Task to complete: Please repeat, from the entries that follow, the lines from the one containing "Step 12: trans-Oct-2-enoyl-[acp]" through the one containing "Step 15: (3R)-3-Hydroxydecanoyl-[acyl-carrier" exactly, adding nothing.

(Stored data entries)
==========
## Fatty acid biosynthesis, elongation (module M00083, complete in this genome)
Step 1: Acetyl-[acyl-carrier protein] + Malonyl-[acyl-carrier protein] => Acetoacetyl-[acp]. Acetyl-[acyl-carrier protein] + Malonyl-[acyl-carrier protein] <=> Acetoacetyl-[acp] + CO2 + Acyl-carrier protein (R04355, EC 2.3.1.179, 2.3.1.41). Catalysed by 3-oxoacyl-[acyl-carrier-protein] synthase I: fabF2 (NLA_5690); 3-oxoacyl-[acyl-carrier-protein] synthase II: fabF (NLA_1840), fabF2 (NLA_5780).
Step 2: Acetoacetyl-[acp] <=> (3R)-3-Hydroxybutanoyl-[acyl-carrier protein]. (3R)-3-Hydroxybutanoyl-[acyl-carrier protein] + NADP+ <=> Acetoacetyl-[acp] + NADPH + H+ (R04533, EC 1.1.1.100). Catalysed by 3-oxoacyl-[acyl-carrier protein] reductase: fabG (NLA_18670), fabG-1 (NLA_5790).
Step 3: (3R)-3-Hydroxybutanoyl-[acyl-carrier protein] <=> But-2-enoyl-[acyl-carrier protein]. (3R)-3-Hydroxybutanoyl-[acyl-carrier protein] <=> But-2-enoyl-[acyl-carrier protein] + H2O (R04428, EC 4.2.1.59). Catalysed by 3-hydroxyacyl-[acyl-carrier-protein] dehydratase: fabZ (NLA_1270).
Step 4: But-2-enoyl-[acyl-carrier protein] <=> Butyryl-[acp]. Butyryl-[acp] + NAD+ <=> But-2-enoyl-[acyl-carrier protein] + NADH + H+ (R04429, EC 1.3.1.9). Catalysed by enoyl-[acyl-carrier protein] reductase I: fabI (NLA_3930). Alternatively: Butyryl-[acp] + NADP+ <=> But-2-enoyl-[acyl-carrier protein] + NADPH + H+ (R04430, EC 1.3.1.10). Catalysed by enoyl-[acyl-carrier protein] reductase I: fabI.
Step 5: Butyryl-[acp] + Malonyl-[acyl-carrier protein] => 3-Oxohexanoyl-[acp]. Butyryl-[acp] + Malonyl-[acyl-carrier protein] <=> 3-Oxohexanoyl-[acp] + CO2 + Acyl-carrier protein (R04952, EC 2.3.1.179, 2.3.1.41). Catalysed by 3-oxoacyl-[acyl-carrier-protein] synthase I: fabF2; 3-oxoacyl-[acyl-carrier-protein] synthase II: fabF, fabF2.
Step 6: 3-Oxohexanoyl-[acp] <=> (3R)-3-Hydroxyhexanoyl-[acyl-carrier protein]. (3R)-3-Hydroxyhexanoyl-[acyl-carrier protein] + NADP+ <=> 3-Oxohexanoyl-[acp] + NADPH + H+ (R04953, EC 1.1.1.100). Catalysed by 3-oxoacyl-[acyl-carrier protein] reductase: fabG, fabG-1.
Step 7: (3R)-3-Hydroxyhexanoyl-[acyl-carrier protein] <=> trans-Hex-2-enoyl-[acp]. (3R)-3-Hydroxyhexanoyl-[acyl-carrier protein] <=> trans-Hex-2-enoyl-[acp] + H2O (R04954, EC 4.2.1.59). Catalysed by 3-hydroxyacyl-[acyl-carrier-protein] dehydratase: fabZ.
Step 8: trans-Hex-2-enoyl-[acp] <=> Hexanoyl-[acp]. Hexanoyl-[acp] + NAD+ <=> trans-Hex-2-enoyl-[acp] + NADH + H+ (R04955, EC 1.3.1.9). Catalysed by enoyl-[acyl-carrier protein] reductase I: fabI. Alternatively: Hexanoyl-[acp] + NADP+ <=> trans-Hex-2-enoyl-[acp] + NADPH + H+ (R04956, EC 1.3.1.10). Catalysed by enoyl-[acyl-carrier protein] reductase I: fabI.
Step 9: Hexanoyl-[acp] + Malonyl-[acyl-carrier protein] => 3-Oxooctanoyl-[acp]. Hexanoyl-[acp] + Malonyl-[acyl-carrier protein] <=> 3-Oxooctanoyl-[acp] + CO2 + Acyl-carrier protein (R04957, EC 2.3.1.179, 2.3.1.41). Catalysed by 3-oxoacyl-[acyl-carrier-protein] synthase I: fabF2; 3-oxoacyl-[acyl-carrier-protein] synthase II: fabF, fabF2.
Step 10: 3-Oxooctanoyl-[acp] <=> (3R)-3-Hydroxyoctanoyl-[acyl-carrier protein]. (3R)-3-Hydroxyoctanoyl-[acyl-carrier protein] + NADP+ <=> 3-Oxooctanoyl-[acp] + NADPH + H+ (R04536, EC 1.1.1.100). Catalysed by 3-oxoacyl-[acyl-carrier protein] reductase: fabG, fabG-1.
Step 11: (3R)-3-Hydroxyoctanoyl-[acyl-carrier protein] <=> trans-Oct-2-enoyl-[acp]. (3R)-3-Hydroxyoctanoyl-[acyl-carrier protein] <=> trans-Oct-2-enoyl-[acp] + H2O (R04537, EC 4.2.1.59). Catalysed by 3-hydroxyacyl-[acyl-carrier-protein] dehydratase: fabZ.
Step 12: trans-Oct-2-enoyl-[acp] <=> Octanoyl-[acp]. Octanoyl-[acp] + NAD+ <=> trans-Oct-2-enoyl-[acp] + NADH + H+ (R04958, EC 1.3.1.9). Catalysed by enoyl-[acyl-carrier protein] reductase I: fabI. Alternatively: Octanoyl-[acp] + NADP+ <=> trans-Oct-2-enoyl-[acp] + NADPH + H+ (R04959, EC 1.3.1.10). Catalysed by enoyl-[acyl-carrier protein] reductase I: fabI.
Step 13: Octanoyl-[acp] + Malonyl-[acyl-carrier protein] => 3-Oxodecanoyl-[acp]. Octanoyl-[acp] + Malonyl-[acyl-carrier protein] <=> 3-Oxodecanoyl-[acp] + CO2 + Acyl-carrier protein (R04960, EC 2.3.1.179, 2.3.1.41). Catalysed by 3-oxoacyl-[acyl-carrier-protein] synthase I: fabF2; 3-oxoacyl-[acyl-carrier-protein] synthase II: fabF, fabF2.
Step 14: 3-Oxodecanoyl-[acp] <=> (3R)-3-Hydroxydecanoyl-[acyl-carrier protein]. (3R)-3-Hydroxydecanoyl-[acyl-carrier protein] + NADP+ <=> 3-Oxodecanoyl-[acp] + NADPH (R04534, EC 1.1.1.100). Catalysed by 3-oxoacyl-[acyl-carrier protein] reductase: fabG, fabG-1.
Step 15: (3R)-3-Hydroxydecanoyl-[acyl-carrier protein] <=> trans-Dec-2-enoyl-[acp]. (3R)-3-Hydroxydecanoyl-[acyl-carrier protein] <=> trans-Dec-2-enoyl-[acp] + H2O (R04535, EC 4.2.1.59). Catalysed by 3-hydroxyacyl-[acyl-carrier-protein] dehydratase: fabZ.
Step 16: trans-Dec-2-enoyl-[acp] <=> Decanoyl-[acp]. Decanoyl-[acp] + NAD+ <=> trans-Dec-2-enoyl-[acp] + NADH + H+ (R04961, EC 1.3.1.9). Catalysed by enoyl-[acyl-carrier protein] reductase I: fabI. Alternatively: Decanoyl-[acp] + NADP+ <=> trans-Dec-2-enoyl-[acp] + NADPH + H+ (R04962, EC 1.3.1.10). Catalysed by enoyl-[acyl-carrier protein] reductase I: fabI.
Step 17: Decanoyl-[acp] + Malonyl-[acyl-carrier protein] => 3-Oxododecanoyl-[acp]. Decanoyl-[acp] + Malonyl-[acyl-carrier protein] <=> 3-Oxododecanoyl-[acp] + CO2 + Acyl-carrier protein (R04963, EC 2.3.1.179, 2.3.1.41). Catalysed by 3-oxoacyl-[acyl-carrier-protein] synthase I: fabF2; 3-oxoacyl-[acyl-carrier-protein] synthase II: fabF, fabF2.
Step 18: 3-Oxododecanoyl-[acp] <=> (3R)-3-Hydroxydodecanoyl-[acyl-carrier protein]. (3R)-3-Hydroxydodecanoyl-[acyl-carrier protein] + NADP+ <=> 3-Oxododecanoyl-[acp] + NADPH + H+ (R04964, EC 1.1.1.100). Catalysed by 3-oxoacyl-[acyl-carrier protein] reductase: fabG, fabG-1.
Step 19: (3R)-3-Hydroxydodecanoyl-[acyl-carrier protein] <=> trans-Dodec-2-enoyl-[acp]. (3R)-3-Hydroxydodecanoyl-[acyl-carrier protein] <=> trans-Dodec-2-enoyl-[acp] + H2O (R04965, EC 4.2.1.59). Catalysed by 3-hydroxyacyl-[acyl-carrier-protein] dehydratase: fabZ.
Step 20: trans-Dodec-2-enoyl-[acp] <=> Dodecanoyl-[acyl-carrier protein]. Dodecanoyl-[acyl-carrier protein] + NAD+ <=> trans-Dodec-2-enoyl-[acp] + NADH + H+ (R04724, EC 1.3.1.9). Catalysed by enoyl-[acyl-carrier protein] reductase I: fabI. Alternatively: Dodecanoyl-[acyl-carrier protein] + NADP+ <=> trans-Dodec-2-enoyl-[acp] + NADPH + H+ (R04725, EC 1.3.1.10). Catalysed by enoyl-[acyl-carrier protein] reductase I: fabI.
Step 21: Dodecanoyl-[acyl-carrier protein] + Malonyl-[acyl-carrier protein] => 3-Oxotetradecanoyl-[acp]. Dodecanoyl-[acyl-carrier protein] + Malonyl-[acyl-carrier protein] <=> 3-Oxotetradecanoyl-[acp] + CO2 + Acyl-carrier protein (R04726, EC 2.3.1.179, 2.3.1.41). Catalysed by 3-oxoacyl-[acyl-carrier-protein] synthase I: fabF2; 3-oxoacyl-[acyl-carrier-protein] synthase II: fabF, fabF2.
Step 22: 3-Oxotetradecanoyl-[acp] <=> (3R)-3-Hydroxytetradecanoyl-[acyl-carrier protein]. (3R)-3-Hydroxytetradecanoyl-[acyl-carrier protein] + NADP+ <=> 3-Oxotetradecanoyl-[acp] + NADPH + H+ (R04566, EC 1.1.1.100). Catalysed by 3-oxoacyl-[acyl-carrier protein] reductase: fabG, fabG-1.
Step 23: (3R)-3-Hydroxytetradecanoyl-[acyl-carrier protein] <=> trans-Tetradec-2-enoyl-[acp]. (3R)-3-Hydroxytetradecanoyl-[acyl-carrier protein] <=> trans-Tetradec-2-enoyl-[acp] + H2O (R04568, EC 4.2.1.59). Catalysed by 3-hydroxyacyl-[acyl-carrier-protein] dehydratase: fabZ.
Step 24: trans-Tetradec-2-enoyl-[acp] <=> Tetradecanoyl-[acp]. Tetradecanoyl-[acp] + NAD+ <=> trans-Tetradec-2-enoyl-[acp] + NADH + H+ (R04966, EC 1.3.1.9). Catalysed by enoyl-[acyl-carrier protein] reductase I: fabI. Alternatively: Tetradecanoyl-[acp] + NADP+ <=> trans-Tetradec-2-enoyl-[acp] + NADPH + H+ (R04967, EC 1.3.1.10). Catalysed by enoyl-[acyl-carrier protein] reductase I: fabI.
Step 25: Tetradecanoyl-[acp] + Malonyl-[acyl-carrier protein] => 3-Oxohexadecanoyl-[acp]. Tetradecanoyl-[acp] + Malonyl-[acyl-carrier protein] <=> 3-Oxohexadecanoyl-[acp] + CO2 + Acyl-carrier protein (R04968, EC 2.3.1.179, 2.3.1.41). Catalysed by 3-oxoacyl-[acyl-carrier-protein] synthase I: fabF2; 3-oxoacyl-[acyl-carrier-protein] synthase II: fabF, fabF2.
Step 26: 3-Oxohexadecanoyl-[acp] <=> (3R)-3-Hydroxypalmitoyl-[acyl-carrier protein]. (3R)-3-Hydroxypalmitoyl-[acyl-carrier protein] + NADP+ <=> 3-Oxohexadecanoyl-[acp] + NADPH + H+ (R04543, EC 1.1.1.100). Catalysed by 3-oxoacyl-[acyl-carrier protein] reductase: fabG, fabG-1.
Step 27: (3R)-3-Hydroxypalmitoyl-[acyl-carrier protein] <=> trans-Hexadec-2-enoyl-[acp]. (3R)-3-Hydroxypalmitoyl-[acyl-carrier protein] <=> trans-Hexadec-2-enoyl-[acp] + H2O (R04544, EC 4.2.1.59). Catalysed by 3-hydroxyacyl-[acyl-carrier-protein] dehydratase: fabZ.
Step 28: trans-Hexadec-2-enoyl-[acp] <=> Hexadecanoyl-[acp]. Hexadecanoyl-[acp] + NAD+ <=> trans-Hexadec-2-enoyl-[acp] + NADH + H+ (R04969, EC 1.3.1.9). Catalysed by enoyl-[acyl-carrier protein] reductase I: fabI. Alternatively: Hexadecanoyl-[acp] + NADP+ <=> trans-Hexadec-2-enoyl-[acp] + NADPH + H+ (R04970, EC 1.3.1.10). Catalysed by enoyl-[acyl-carrier protein] reductase I: fabI.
==========
Solution:
Step 12: trans-Oct-2-enoyl-[acp] <=> Octanoyl-[acp]. Octanoyl-[acp] + NAD+ <=> trans-Oct-2-enoyl-[acp] + NADH + H+ (R04958, EC 1.3.1.9). Catalysed by enoyl-[acyl-carrier protein] reductase I: fabI. Alternatively: Octanoyl-[acp] + NADP+ <=> trans-Oct-2-enoyl-[acp] + NADPH + H+ (R04959, EC 1.3.1.10). Catalysed by enoyl-[acyl-carrier protein] reductase I: fabI.
Step 13: Octanoyl-[acp] + Malonyl-[acyl-carrier protein] => 3-Oxodecanoyl-[acp]. Octanoyl-[acp] + Malonyl-[acyl-carrier protein] <=> 3-Oxodecanoyl-[acp] + CO2 + Acyl-carrier protein (R04960, EC 2.3.1.179, 2.3.1.41). Catalysed by 3-oxoacyl-[acyl-carrier-protein] synthase I: fabF2; 3-oxoacyl-[acyl-carrier-protein] synthase II: fabF, fabF2.
Step 14: 3-Oxodecanoyl-[acp] <=> (3R)-3-Hydroxydecanoyl-[acyl-carrier protein]. (3R)-3-Hydroxydecanoyl-[acyl-carrier protein] + NADP+ <=> 3-Oxodecanoyl-[acp] + NADPH (R04534, EC 1.1.1.100). Catalysed by 3-oxoacyl-[acyl-carrier protein] reductase: fabG, fabG-1.
Step 15: (3R)-3-Hydroxydecanoyl-[acyl-carrier protein] <=> trans-Dec-2-enoyl-[acp]. (3R)-3-Hydroxydecanoyl-[acyl-carrier protein] <=> trans-Dec-2-enoyl-[acp] + H2O (R04535, EC 4.2.1.59). Catalysed by 3-hydroxyacyl-[acyl-carrier-protein] dehydratase: fabZ.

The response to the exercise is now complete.